David Herbert Lawrence was born in Eastwood, Nottinghamshire, the son of an uneducated coal miner and a refined, well-educated mother forced by necessity to do manual work in a lace factory. He was educated at a local primary school from where he won a scholarship to Nottingham High School but left at the age of sixteen. Between 1902 and 1906 he worked as a pupil teacher at the British School in Eastwood, studying at the same time for a teaching certificate at Nottingham University College, an external college of London University.
In 1907 he won a short story competition in the Nottinghamshire Guardian. The following year he moved to London and taught at a school in Croydon and wrote his first novel, The White Peacock, in 1910. In that same year he was devastated by the death of his mother to whom he had been very close. Around that time he gave up teaching to concentrate on writing and his second novel, The Trespasser, was published in 1911.

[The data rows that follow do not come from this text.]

One carbon pool by folate in Staphylococcus aureus (strain MW2)
Subsystem of Path2Models BMID000000140984, a genome-scale metabolic model of Staphylococcus aureus (strain MW2). It holds 21 reactions and 12 genes.
The model assigns no subsystems; reactions are grouped by the KEGG pathway of their KEGG reaction. Arrows are two-way because the pipeline did not curate directions.

1. 5,10-Methylenetetrahydrofolate:dUMP C-methyltransferase (MNXR5095_i), EC 2.1.1.45
   (6R)-5,10-methylenetetrahydrofolate + dUMP <=> dTMP + dihydrofolate(2-)  (intracellular)
   Genes: MW1317

2. 5,6,7,8-tetrahydrofolate:NAD+ oxidoreductase (MNXR14705_i), EC 1.5.1.3
   H(+) + NADH(2-) + dihydrofolate(2-) <=> (6S)-5,6,7,8-tetrahydrofolate + NAD(+)  (intracellular)
   Genes: MW1316

3. dihydrofolate:NAD+ oxidoreductase (MNXR14999_i), EC 1.5.1.3
   H(+) + NADH(2-) + folate <=> dihydrofolate(2-) + NAD(+)  (intracellular)
   Genes: MW1316

4. 5,6,7,8-tetrahydrofolate:NADP+ oxidoreductase (MNXR1561_i), EC 1.5.1.3
   H(+) + dihydrofolate(2-) + NADPH <=> NADP(+) + (6S)-5,6,7,8-tetrahydrofolate  (intracellular)
   Genes: MW1316

5. dihydrofolate:NADP+ oxidoreductase (MNXR2269_i), EC 1.5.1.3
   H(+) + NADPH + folate <=> dihydrofolate(2-) + NADP(+)  (intracellular)
   Genes: MW1316

6. 5,10-methylenetetrahydrofolate:NADP+ oxidoreductase (MNXR3642_i), EC 1.5.1.5
   (6R)-5,10-methylenetetrahydrofolate + NADP(+) <=> (6R)-5,10-methenyltetrahydrofolate + NADPH  (intracellular)
   Genes: MW0946

7. R04326 (MNXR15637_i), EC 2.1.2.2
   H2O + N(1)-(5-phospho-D-ribosyl)glycinamide(1-) + (6R)-5,10-methenyltetrahydrofolate <=> 2 H(+) + N(2)-formyl-N(1)-(5-phospho-D-ribosyl)glycinamide(2-) + (6S)-5,6,7,8-tetrahydrofolate  (intracellular)
   Genes: MW0955

8. 10-Formyltetrahydrofolate:5'-phosphoribosylglycinamide formyltransferase (MNXR2551_i), EC 2.1.2.2
   H(+) + N(2)-formyl-N(1)-(5-phospho-D-ribosyl)glycinamide(2-) + (6S)-5,6,7,8-tetrahydrofolate <=> 10-formyltetrahydrofolate(2-) + N(1)-(5-phospho-D-ribosyl)glycinamide(1-)  (intracellular)
   Genes: MW0955 or MW0956 or MW1675

9. 10-Formyltetrahydrofolate:5'-phosphoribosyl-5-amino-4-imidazolecarboxamide formyltransferase (MNXR588_i), EC 2.1.2.3
   10-formyltetrahydrofolate(2-) + 5-amino-1-(5-phospho-D-ribosyl)imidazole-4-carboxamide(2-) <=> 5-formamido-1-(5-phospho-D-ribosyl)imidazole-4-carboxamide(2-) + (6S)-5,6,7,8-tetrahydrofolate  (intracellular)
   Genes: MW0956 or MW0955 or MW1675

10. 5,10-Methylenetetrahydrofolate:glycine hydroxymethyltransferase (MNXR2619_i), EC 2.1.2.1
   (6R)-5,10-methylenetetrahydrofolate + H2O + glycine <=> L-serine + (6S)-5,6,7,8-tetrahydrofolate  (intracellular)
   Genes: MW2037 or MW1489

11. S-aminomethyldihydrolipoylprotein:(6S)-tetrahydrofolate aminomethyltransferase (ammonia-forming) (MNXR55550_i), EC 2.1.2.10
   NH4(+) + dihydrolipoylprotein + (6R)-5,10-methylenetetrahydrofolate <=> (6S)-5,6,7,8-tetrahydrofolate + S(8)-aminomethyldihydrolipoylprotein  (intracellular)
   Genes: MW1489 or MW2037

12. 10-Formyltetrahydrofolate:L-methionyl-tRNA N-formyltransferase (MNXR55425_i), EC 2.1.2.9
   (6S)-5,6,7,8-tetrahydrofolate + N-formylmethionyl-tRNA(fMet) <=> 10-formyltetrahydrofolate(2-) + Met-tRNA(Met)  (intracellular)
   Genes: MW1099

13. 5,10-Methenyltetrahydrofolate 5-hydrolase (decyclizing) (MNXR3641_i), EC 3.5.4.9, 6.3.4.3
   H2O + (6R)-5,10-methenyltetrahydrofolate <=> H(+) + 10-formyltetrahydrofolate(2-)  (intracellular)
   Genes: MW0946

14. Formate:tetrahydrofolate ligase (ADP-forming) (MNXR2319_i), EC 3.5.4.9, 6.3.4.3
   ATP + formate + (6S)-5,6,7,8-tetrahydrofolate <=> 10-formyltetrahydrofolate(2-) + ADP + phosphate  (intracellular)
   Genes: MW1675 or MW0955 or MW0956

15. 5,6,7,8-tetrahydrofolate:NAD+ oxidoreductase (MNXR14706_i), EC 1.5.1.3
   2 H(+) + 2 NADH(2-) + folate <=> (6S)-5,6,7,8-tetrahydrofolate + 2 NAD(+)  (intracellular)
   Genes: MW1316

16. 5,10-methylenetetrahydrofolate:NAD+ oxidoreductase (MNXR3643_i), EC 1.5.1.15, 1.5.1.5
   (6R)-5,10-methylenetetrahydrofolate + NAD(+) <=> NADH(2-) + (6R)-5,10-methenyltetrahydrofolate  (intracellular)
   Genes: MW0946

17. S-Aminomethyldihydrolipoylprotein:(6S)-tetrahydrofolate aminomethyltransferase (ammonia-forming) (MNXR55428_i), EC 2.1.2.10
   H2O + (6R)-5,10-methenyltetrahydrofolate <=> H(+) + 5-Formyltetrahydrofolate  (intracellular)
   Genes: MW1489

18. 5,6,7,8-tetrahydrofolate:NADP+ oxidoreductase (MNXR14707_i), EC 1.5.1.3
   2 H(+) + 2 NADPH + folate <=> 2 NADP(+) + (6S)-5,6,7,8-tetrahydrofolate  (intracellular)
   Genes: MW1316

19. 5-Formiminotetrahydrofolate:L-glutamate N-formiminotransferase (MNXR32839_i), EC 2.1.2.5, 4.3.1.4
   L-glutamate + 5-formimidoyltetrahydrofolate(2-) <=> N-formimidoyl-L-glutamate(1-) + (6S)-5,6,7,8-tetrahydrofolate  (intracellular)
   Genes: MW2254

20. 5-Methyltetrahydrofolate:L-homocysteine S-methyltransferase (MNXR3495_i), EC 2.1.1.13, 2.1.1.14
   L-methionine zwitterion + (6S)-5,6,7,8-tetrahydrofolate <=> homocysteine zwitterion + 5-methyltetrahydrofolate(2-)  (intracellular)
   Genes: MW0332 or MW0333

21. 5,10-Methylenetetrahydrofolate:D-alanine 2-hydroxymethyltransferase (MNXR14750_i), EC 2.1.2.7
   D-alanine zwitterion + (6R)-5,10-methylenetetrahydrofolate + H2O <=> 2-methylserine zwitterion + (6S)-5,6,7,8-tetrahydrofolate  (intracellular)
   Genes: MW1489 or MW2037

Genes: MW0955, MW0956, MW1675, MW1317, MW2037, MW1489, MW1316, MW0946, MW1099, MW2254, MW0332, MW0333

In 1912 he eloped to Germany with Frieda Weekley, an aristocratic German lady who was married with three children to his former languages professor at Nottingham University College. After honeymooning in Munich they crossed the Alps on foot to Italy where he completed one of his best known works, Sons and Lovers. In 1914 Frieda obtained a divorce and they were married. A few years later they moved back to England and settled in Cornwall but, probably because of Frieda’s nationality, were forced to leave under suspicion of spying for the Germans. Ironically, Lawrence had been accused of spying for the British during his time in Germany. Thereafter they travelled to various parts of the world including France, Australia, Mexico, and the US, where he bought a ranch in Taos, New Mexico. After contracting malaria he moved again to Italy in 1925 where he wrote The Virgin and the Gypsy and the infamous Lady Chatterley’s Lover, which was published privately in France and Italy. An abridged version of this novel was published in the US in 1928, reissued by Penguin Books in 1946, and the unexpurgated version published in 1960, which came the subject of a famous trial. He died from tuberculosis in France in 1930.
Lawrence’s novels were considered by the standards of the time to be pornographic as they challenged conventional ideas about sex and relationships. With the passage of time and increasingly liberal views of morality, however, many of them have become classics and he is now regarded as one of the most influential writers of the 20th Century. Although it is for his novels that he is best known, he wrote several plays and many fine poems, including The Snake, Bavarian Gentians, A Winter’s Tale, The Ship of Death and Mating, all of which display earthiness, originality, and spontaneity. Lawrence also had a lifelong interest in painting, some with scenes that were considered too shocking for public consumption and were confiscated by the authorities. It could be said that his work was as unconventional as his life.